O que me assombra são o tamanho do barulho feito na defesa, a “munição” empregada, o “aparelhamento” de canais institucionais, que funcionam como equipamentos de acusação severa contra a noticiante do assédio, enquanto ao acusado pouco ou nada se fez. Ainda que ao acusado seja permitida a ampla defesa, ela, no seu exercício, não pode ferir a esfera jurídica da defesa do outro. Um exemplo? O caso da Vaza Jato, onde as violações de sigilos por um hacker permitiram ao presidente Lula alterar o rumo de suas teses defensivas. Correto, tudo certo, mas havia um limite. Os integrantes da Lava Jato que foram flagrados em sua intimidade tramando contra o réu, de forma criminosa, não poderiam ser acusados por tais crimes.
Então, mesmo que ao investigado, suspeito ou acusado seja dado o amplo direito de defesa, deve haver limites, e o limite é, em última instância, a Lei. Nesse diapasão, foi “interessante” a divulgação dos procedimentos administrativos disciplinares durante seu andamento, o que é vedado. Mesmo depois do resultado, quando há possibilidade de publicidade, poderá o poder judiciário manter o sigilo, dada a circunstância ou natureza da infração ou dos envolvidos. Também é excepcional que tenha sido aberto novo procedimento disciplinar contra a suposta noticiante do assédio, professora Luciane Soares, quando o primeiro carrega um desfecho pelo arquivamento sem punição. Tudo isso com um procedimento criminal em curso, que manda a boa prudência, deve provocar um sobrestamento na esfera administrativa.
Imaginamos uma (improvável) reviravolta, e se confirma que houve o assédio, e não houve calúnia, injúria ou difamação, e aí o que fazer? Como reverter a punição administrativa e seus efeitos “morais”? Olhando isso tudo, não tenho como não lembrar de Gregor Samsa. Longe de mim posar de intelectual ou um especialista neste ou naquele autor. Mas Franz Kafka é intrigante. Gosto dele, desse tipo de realismo fantástico, essa coisa da naturalização do absurdo. No primeiro texto, fiz alusão a “O Processo”, pela loucura institucional instalada, essa coisa meio absurda de tratar partes em conflito de acordo com uma visão previamente estabelecida, e não com o compromisso (mesmo que formal) de encontrar uma verdade. Franz Kafka não ignorava que essa distorção fosse um tipo realidade possível, tão possível quanto indesejável.

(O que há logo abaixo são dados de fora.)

Type III secretion system in Desulfosediminicola ganghwensis IMCC35004

Genome GCF_005116675.2 (Thermodesulfobacteriota); 2 of 37 orthologous groups present.

- MltE, Lytic murein transglycosylase or regulatory protein (may contain LysM/invasin domain), includes type III secretion system proteins IagB/IpgF/YsaH (COG0741): FCL45_RS03405 (WP_136796042.1, 193 aa), FCL45_RS12985 (WP_167495787.1, 561 aa), FCL45_RS20935 (WP_136796972.1, 644 aa)
- YlqH, Type III secretion system substrate exporter, FlhB-like (COG2257): FCL45_RS16235 (WP_136799868.1, 80 aa)
Not found in this genome: FlgN (COG3418), LcrH (COG6021), LcrQ (COG6030), SctA (COG6009), SctB (COG6010), SctD (COG6011), SctE (COG5613), SctF (COG6012), SctG (COG3126), SctI (COG6013), SctJ (COG4669), SctK (COG6014), SctL (COG1317), SctN (COG1157), SctO (COG6015), SctP (COG6016), SctQ (COG1886), SctR (COG4790), SctS (COG4794), SctT (COG4791), SctU (COG4792), SctV (COG4789), SctW (COG6017), SycN (COG6023), TyeA (COG6024), YopE (COG6025), YopH (COG5599), YopM (COG4886), YopP (COG6026), YopR (COG6028), YopT (COG6029), YscB (COG6020), YscE (COG6019), YscG (COG6018), YscX (COG6022)
glysoja_002198, glysoja_002240, glysoja_002248, glysoja_002274, glysoja_002277, glysoja_002304, glysoja_002309, glysoja_002328, glysoja_002406, glysoja_002434, glysoja_002451, glysoja_002462, glysoja_002488, glysoja_002492, glysoja_002508, glysoja_002523, glysoja_002543, glysoja_002584, glysoja_002593, glysoja_002609, glysoja_002615, glysoja_002660, glysoja_002662, glysoja_002738, glysoja_002745,
glysoja_002754, glysoja_002879, glysoja_002959, glysoja_002964, glysoja_002978, glysoja_002980, glysoja_002996, glysoja_003028, glysoja_003062, glysoja_003082, glysoja_003085, glysoja_003104, glysoja_003146, glysoja_003167, glysoja_003169, glysoja_003180, glysoja_003185, glysoja_003198, glysoja_003216, glysoja_003261, glysoja_003318, glysoja_003333, glysoja_003367, glysoja_003384, glysoja_003398,
glysoja_003410, glysoja_003470, glysoja_003472, glysoja_003530, glysoja_003556, glysoja_003597, glysoja_003632, glysoja_003634, glysoja_003661, glysoja_003668, glysoja_003677, glysoja_003680, glysoja_003696, glysoja_003783, glysoja_003787, glysoja_003790, glysoja_003818, glysoja_003819, glysoja_003831, glysoja_003837, glysoja_003849, glysoja_003865, glysoja_003877, glysoja_003900, glysoja_003909,
glysoja_003943, glysoja_003950, glysoja_003955, glysoja_003967, glysoja_004011, glysoja_004030, glysoja_004057, glysoja_004084, glysoja_004173, glysoja_004184, glysoja_004199, glysoja_004243, glysoja_004257, glysoja_004286, glysoja_004334, glysoja_004341, glysoja_004348, glysoja_004381, glysoja_004382, glysoja_004437, glysoja_004493, glysoja_004497, glysoja_004536, glysoja_004548, glysoja_004605,
glysoja_004618, glysoja_004619, glysoja_004645, glysoja_004670, glysoja_004706, glysoja_004720, glysoja_004752, glysoja_004763, glysoja_004819, glysoja_004852, glysoja_004864, glysoja_004870, glysoja_004872, glysoja_004950, glysoja_004987, glysoja_005035, glysoja_005110, glysoja_005154, glysoja_005160, glysoja_005165, glysoja_005236, glysoja_005269, glysoja_005280, glysoja_005384, glysoja_005406,
glysoja_005433, glysoja_005437, glysoja_005438, glysoja_005446, glysoja_005474, glysoja_005487, glysoja_005493, glysoja_005524, glysoja_005571, glysoja_005589, glysoja_005604, glysoja_005626, glysoja_005627, glysoja_005669, glysoja_005720, glysoja_005761, glysoja_005774, glysoja_005783, glysoja_005784, glysoja_005805, glysoja_005826, glysoja_005886, glysoja_005895, glysoja_005902, glysoja_005912,
glysoja_005922, glysoja_005926, glysoja_005928, glysoja_005933, glysoja_005953, glysoja_005989, glysoja_005995, glysoja_006014, glysoja_006015, glysoja_006042, glysoja_006077, glysoja_006085, glysoja_006086, glysoja_006090, glysoja_006098, glysoja_006116, glysoja_006160, glysoja_006174, glysoja_006180, glysoja_006187, glysoja_006192, glysoja_006204, glysoja_006272, glysoja_006275, glysoja_006330,
glysoja_006341, glysoja_006393, glysoja_006398, glysoja_006409, glysoja_006412, glysoja_006415, glysoja_006496, glysoja_006515, glysoja_006529, glysoja_006565, glysoja_006590, glysoja_006633, glysoja_006634, glysoja_006638, glysoja_006759, glysoja_006774, glysoja_006799, glysoja_006830, glysoja_006834, glysoja_006849, glysoja_006876, glysoja_006883, glysoja_006893, glysoja_006917, glysoja_006927,
glysoja_006949, glysoja_007001, glysoja_007002, glysoja_007013, glysoja_007035, glysoja_007078, glysoja_007093, glysoja_007124, glysoja_007125, glysoja_007134, glysoja_007135, glysoja_007179, glysoja_007255, glysoja_007260, glysoja_007266, glysoja_007321, glysoja_007375, glysoja_007379, glysoja_007396, glysoja_007415, glysoja_007418, glysoja_007421, glysoja_007483, glysoja_007493, glysoja_007519,
glysoja_007538, glysoja_007551, glysoja_007595, glysoja_007597, glysoja_007604, glysoja_007675, glysoja_007774, glysoja_007777, glysoja_007815, glysoja_007869, glysoja_007891, glysoja_007895, glysoja_007900, glysoja_007912, glysoja_007926, glysoja_007932, glysoja_007933, glysoja_007952, glysoja_007972, glysoja_007979, glysoja_007980, glysoja_008012, glysoja_008034, glysoja_008035, glysoja_008064,
glysoja_008070, glysoja_008129, glysoja_008157, glysoja_008178, glysoja_008203, glysoja_008216, glysoja_008224, glysoja_008227, glysoja_008236, glysoja_008280, glysoja_008317, glysoja_008328, glysoja_008329, glysoja_008348, glysoja_008357, glysoja_008371, glysoja_008373, glysoja_008383, glysoja_008400, glysoja_008473, glysoja_008511, glysoja_008549, glysoja_008551, glysoja_008587, glysoja_008605,
glysoja_008620, glysoja_008634, glysoja_008636, glysoja_008669, glysoja_008706, glysoja_008721, glysoja_008739, glysoja_008761, glysoja_008798, glysoja_008852, glysoja_008873, glysoja_008904, glysoja_008928, glysoja_008955, glysoja_008968, glysoja_008981, glysoja_008990, glysoja_009032, glysoja_009079, glysoja_009082, glysoja_009083, glysoja_009143, glysoja_009152, glysoja_009154, glysoja_009185,
glysoja_009210, glysoja_009214, glysoja_009240, glysoja_009243, glysoja_009281, glysoja_009325, glysoja_009375, glysoja_009440, glysoja_009486, glysoja_009518, glysoja_009519, glysoja_009546, glysoja_009605, glysoja_009611, glysoja_009627, glysoja_009637, glysoja_009672, glysoja_009686, glysoja_009708, glysoja_009712, glysoja_009722, glysoja_009735, glysoja_009775, glysoja_009812, glysoja_009827,
glysoja_009838, glysoja_009840, glysoja_009841, glysoja_009849, glysoja_009863, glysoja_009936, glysoja_010011, glysoja_010066, glysoja_010096, glysoja_010145, glysoja_010146, glysoja_010161, glysoja_010178, glysoja_010220, glysoja_010253, glysoja_010267, glysoja_010286, glysoja_010309, glysoja_010321, glysoja_010458, glysoja_010477, glysoja_010487, glysoja_010499, glysoja_010501, glysoja_010560,
glysoja_010566, glysoja_010712, glysoja_010723, glysoja_010735, glysoja_010754, glysoja_010760, glysoja_010833, glysoja_010884, glysoja_010885, glysoja_010902, glysoja_010909, glysoja_010913, glysoja_011000, glysoja_011056, glysoja_011073, glysoja_011077, glysoja_011103, glysoja_011122, glysoja_011127, glysoja_011205, glysoja_011208, glysoja_011239, glysoja_011252, glysoja_011277, glysoja_011312,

Mas eu ouso dizer que a escrita dele se destina ao não conformismo com essa banalização, com essa metamorfose quase que inevitável das pessoas e das instituições. Assim, “O Processo” e “Metamorfose”, embora pareçam tratar de instituições, e indivíduos, separadamente, tratam do mesmo tema: o nosso processo de desumanização e a desumanização do processo.